Following the Mortgages Market Study (MMS), in May 2019 the FCA consulted on changes to mortgage advice and selling standards in CP19/17. The FCA has now published its policy statement surrounding this, which can be found here.
The main findings were:
The above changes came into force on the 31st of January 2020; however, the industry has until the 30th of July 2020 to fully implement these changes.
Aligning mortgage advice with how advice is given on investments will allow advisers to provide clients with a greater amount of information to help them make more informed decisions.

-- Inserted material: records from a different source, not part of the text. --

* Deoxyguanosine <=> dGMP. dGMP + H2O <=> Deoxyguanosine + Orthophosphate (R01968, EC 3.1.3.5). Catalysed by 5'-nucleotidase: AB663_000569.
* Deoxyguanosine <=> Guanine. Deoxyguanosine + Orthophosphate <=> Guanine + 2-Deoxy-D-ribose 1-phosphate (R01969, EC 2.4.2.1). Catalysed by purine-nucleoside phosphorylase: AB663_003186.
* Dihydrofolate <=> Folate. Dihydrofolate + NAD+ <=> Folate + NADH + H+ (R02235, EC 1.5.1.3). Catalysed by dihydrofolate reductase: AB663_002206.
* Folate <=> Tetrahydrofolate. Tetrahydrofolate + 2 NAD+ <=> Folate + 2 NADH + 2 H+ (R00937, EC 1.5.1.3). Catalysed by dihydrofolate reductase: AB663_002206.
* Tetrahydrofolate <=> 10-Formyltetrahydrofolate. 10-Formyltetrahydrofolate + H2O <=> Formate + Tetrahydrofolate (R00944, EC 3.5.1.10). Catalysed by formyltetrahydrofolate deformylase: AB663_000248.
* Folinic acid <=> 5,10-Methenyltetrahydrofolate. ATP + Folinic acid + H+ <=> ADP + Orthophosphate + 5,10-Methenyltetrahydrofolate (R02301, EC 6.3.3.2). Catalysed by 5-formyltetrahydrofolate cyclo-ligase: AB663_003324.
* Tetrahydrofolate <=> 10-Formyltetrahydrofolate. L-Methionyl-tRNA + 10-Formyltetrahydrofolate <=> Tetrahydrofolate + N-Formylmethionyl-tRNA (R03940, EC 2.1.2.9). Catalysed by methionyl-tRNA formyltransferase: AB663_002527.
* Folate <=> Tetrahydrofolate. Tetrahydrofolate + 2 NADP+ <=> Folate + 2 NADPH + 2 H+ (R00940, EC 1.5.1.3). Catalysed by dihydrofolate reductase: AB663_002206.
* Dihydrofolate <=> Folate. Dihydrofolate + NADP+ <=> Folate + NADPH + H+ (R02236, EC 1.5.1.3). Catalysed by dihydrofolate reductase: AB663_002206.
* L-Methionine <=> Methanethiol. O-Acetyl-L-homoserine + Methanethiol <=> L-Methionine + Acetate (R00651, EC 2.5.1.49). Catalysed by O-acetylhomoserine (thiol)-lyase: AB663_002082, AB663_002350, AB663_003280.
* Adenosine <=> Adenine. Adenosine + Orthophosphate <=> Adenine + alpha-D-Ribose 1-phosphate (R01561, EC 2.4.2.1). Catalysed by purine-nucleoside phosphorylase: AB663_003186.
* AMP <=> Adenine. AMP + Diphosphate <=> Adenine + 5-Phospho-alpha-D-ribose 1-diphosphate (R00190, EC 2.4.2.7). Catalysed by adenine phosphoribosyltransferase: AB663_001196.
* 3',5'-Cyclic AMP <=> AMP. 3',5'-Cyclic AMP + H2O <=> AMP (R00191, EC 3.1.4.53). Catalysed by 3',5'-cyclic-AMP phosphodiesterase: AB663_001078, AB663_002171.
* dADP <=> dAMP. ATP + dAMP <=> ADP + dADP (R01547, EC 2.7.4.3). Catalysed by adenylate kinase: AB663_000148.
* dAMP <=> Deoxyadenosine. dAMP + H2O <=> Deoxyadenosine + Orthophosphate (R02088, EC 3.1.3.5). Catalysed by 5'-nucleotidase: AB663_000569.
* Deoxyadenosine <=> Deoxyinosine. Deoxyadenosine + H2O <=> Deoxyinosine + Ammonia (R02556, EC 3.5.4.4). Catalysed by adenosine deaminase: AB663_003199.
* Deoxyadenosine <=> Adenine. Deoxyadenosine + Orthophosphate <=> Adenine + 2-Deoxy-D-ribose 1-phosphate (R02557, EC 2.4.2.1). Catalysed by purine-nucleoside phosphorylase: AB663_003186.
* Dimethyl sulfone <=> Methanesulfonic acid. Dimethyl sulfone + 2 Reduced FMN + 2 Oxygen <=> Methanesulfonic acid + Formaldehyde + 2 FMN + 2 H2O (R10203, EC 1.14.14.35). Catalysed by dimethylsulfone monooxygenase: AB663_003281.
* Methanesulfonic acid <=> Sulfite. Methanesulfonic acid + Reduced FMN + Oxygen <=> FMN + Sulfite + H2O + Formaldehyde (R10206, EC 1.14.14.34, 1.14.14.5). Catalysed by FMN reductase: AB663_002190; alkanesulfonate monooxygenase: AB663_003273.
* 1-(5'-Phosphoribosyl)-5-amino-4-imidazolecarboxamide <=> 5-Amino-4-imidazolecarboxyamide. 1-(5'-Phosphoribosyl)-5-amino-4-imidazolecarboxamide + Diphosphate <=> 5-Amino-4-imidazolecarboxyamide + 5-Phospho-alpha-D-ribose 1-diphosphate (R04378, EC 2.4.2.7). Catalysed by adenine phosphoribosyltransferase: AB663_001196.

Advisers must ensure that their discussions remain generic and that they avoid providing monthly costs and discussing eligibility etc. as this involves personalisation, which the FCA sees as drifting into advice.
Historically, execution-only sales have been seen as posing a greater client risk as they were, by definition, not receiving any advice from their adviser. Through this policy statement, the FCA has brought an execution-only sales process in line with its advised sale requirements.
Whilst firms are still required to have an execution-only sales policy, this is now governed by the SYSC Sourcebook rather than being an MCOB requirement. This means that accountability for execution-only sales has been brought firmly under the senior manager’s responsibility.
The completion of an execution-only sale is usually cheaper for the firm as there is no adviser to pay for, no additional admin, report writing time etc. However, the regulator has found that in several cases firms are not passing these savings onto their execution-only clients.
Through this policy statement, the regulator has set out that firms must pass on their savings to their execution-only clients. In addition to this, firms are required to ensure that the price difference between receiving advice or proceeding on an execution-only basis is clearly documented and is communicated clearly.
Where you offer an execution-only sales channel or an online intermediary service, you need to ensure that you are disclosing the costs clearly and that you are fully complying with the FCA’s initial disclosure requirements.
Firms need to make it clear that through an execution-only sale, clients will not receive any advice on the suitability of the mortgage. Similar to the pre-recorded triage processes used in Defined Benefit Pension Transfer cases, before an execution-only mortgage is completed, firms can now offer a pre-recorded video/audio which confirms this to the client.
Permitting the use of pre-recorded disclosure will hopefully speed up the sales process. Please note, however, that where you decide to offer a pre-recorded option you must retain a copy of this recording for a minimum of three years.
There is an exception in place which means that firms do not need to give advice where the discussion with the client is regarding a rate switch or where new products are added to a firm’s mortgage range.
The regulator has updated this exception to make it clear that the above can only be used where changes in interest rates or fees are material to the client’s decision to change the product.
For clients and advisers alike, this should speed up the sales process where a client is merely changing product owing to a better rate or product now being available.
Through the MMS the regulator identified that advisers do not always recommend the cheapest mortgage available. In fact, the FCA found that 30% of clients could have found equivalent or better mortgage products cheaper elsewhere.
When comparing mortgage deals for clients you must compare them fairly. The approach to identifying the cheapest mortgage can be found in MCOB 4.7A.23AR and involves comparing the total amount payable over the relevant period, including any fees paid directly by the client where this is the case. The relevant period is any discounted or introductory period or the full mortgage term in cases where there is no discounted or introductory period.
Where you are only able to offer broker specific deals you do not have to explain why you have not recommended that the client goes directly to the lender. Nor if the client wants a fixed rate, do you need to explain why you have not selected a cheaper variable rate.
Whilst the above will hopefully assist clients in finding the best deal, there is a risk that focusing on the price of the mortgage could mean that advisers spend more time on the cost of the mortgage rather than the suitability of the product.
Overall, there was nothing particularly surprising in this paper and these changes will help ensure that clients, and in particular execution-only clients, understand the implications of not receiving formal mortgage advice.